§ What is required: This task calls for the complete listing below, reproduced exactly.

§ Provided records:

Lactobacillus plantarum strain FlyG20.1.4 (Tjmoutinho/Lactobacillus): Lysine degradation
Organism: Lactiplantibacillus plantarum
3 reactions and 2 genes.
The model file names no subsystems; reactions are grouped by the subsystem or pathway that their identifiers have in BiGG, VMH, KEGG or MetaCyc.

reaction | equation | compartment | EC | gene rule | PMID
rxn02170_c: L-3-Aminobutyryl-CoA ammonia-lyase | L-3-Aminobutyryl-CoA <-> NH3 + H+ + Crotonyl-CoA | cytosol | 4.3.1.14 | 1590_._608_._peg_._3175 | -
rxn02916_c: 6-Amino-2-oxohexanoate cyclation | 2-Oxo-6-aminocaproate -> H2O + H+ + delta1-Piperideine-2-carboxylate | cytosol | - | - | -
rxn00314_c: N2-(D-1-carboxylethyl)-L-lysine:NADP+ oxidoreductase (L-lysine-forming) | H2O + NADP + Lysopine <-> NADPH + Pyruvate + L-Lysine + H+ | cytosol | 1.5.1.16 | 1590_._608_._peg_._1314 | -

§ Solution to the exercise:
Lactobacillus plantarum strain FlyG20.1.4 (Tjmoutinho/Lactobacillus): Lysine degradation
Organism: Lactiplantibacillus plantarum
3 reactions and 2 genes.
The model file names no subsystems; reactions are grouped by the subsystem or pathway that their identifiers have in BiGG, VMH, KEGG or MetaCyc.

reaction | equation | compartment | EC | gene rule | PMID
rxn02170_c: L-3-Aminobutyryl-CoA ammonia-lyase | L-3-Aminobutyryl-CoA <-> NH3 + H+ + Crotonyl-CoA | cytosol | 4.3.1.14 | 1590_._608_._peg_._3175 | -
rxn02916_c: 6-Amino-2-oxohexanoate cyclation | 2-Oxo-6-aminocaproate -> H2O + H+ + delta1-Piperideine-2-carboxylate | cytosol | - | - | -
rxn00314_c: N2-(D-1-carboxylethyl)-L-lysine:NADP+ oxidoreductase (L-lysine-forming) | H2O + NADP + Lysopine <-> NADPH + Pyruvate + L-Lysine + H+ | cytosol | 1.5.1.16 | 1590_._608_._peg_._1314 | -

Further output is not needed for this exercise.